*Try it*
Each record is to be duplicated exactly, with nothing added.

*** Opening Source data ***

Paper: PMC5663984
Gene lists read by software from the paper's tables and supplementary files (Rummagene). Names were converted to human gene symbols, whatever the organism studied; row order is not kept.

Column: sph006172397st3.docx-0-Marker
Genes (5): CD163, CD80, CD86, MRC1, TLR2

Column: mSphere.00475-17.nxml--Marker_s
Caption: levels of several markers varied with infection state (Fig. 1 and column β in **Table 2**)  Test for trend of association of infection state with sputum macrophage marker expressionaCD36CD64CD80CD86CD163CD206LDLRTLR2TLR4
Genes (5): CD163, CD36, FCGR1A, LDLR, MRC1

Column: mSphere.00475-17.nxml--Marker
Genes (9): CD163, CD36, CD80, CD86, FCGR1A, LDLR, MRC1, TLR2, TLR4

*** Closing Source data ***

*Output for this task*
Paper: PMC5663984
Gene lists read by software from the paper's tables and supplementary files (Rummagene). Names were converted to human gene symbols, whatever the organism studied; row order is not kept.

Column: sph006172397st3.docx-0-Marker
Genes (5): CD163, CD80, CD86, MRC1, TLR2

Column: mSphere.00475-17.nxml--Marker_s
Caption: levels of several markers varied with infection state (Fig. 1 and column β in **Table 2**)  Test for trend of association of infection state with sputum macrophage marker expressionaCD36CD64CD80CD86CD163CD206LDLRTLR2TLR4
Genes (5): CD163, CD36, FCGR1A, LDLR, MRC1

Column: mSphere.00475-17.nxml--Marker
Genes (9): CD163, CD36, CD80, CD86, FCGR1A, LDLR, MRC1, TLR2, TLR4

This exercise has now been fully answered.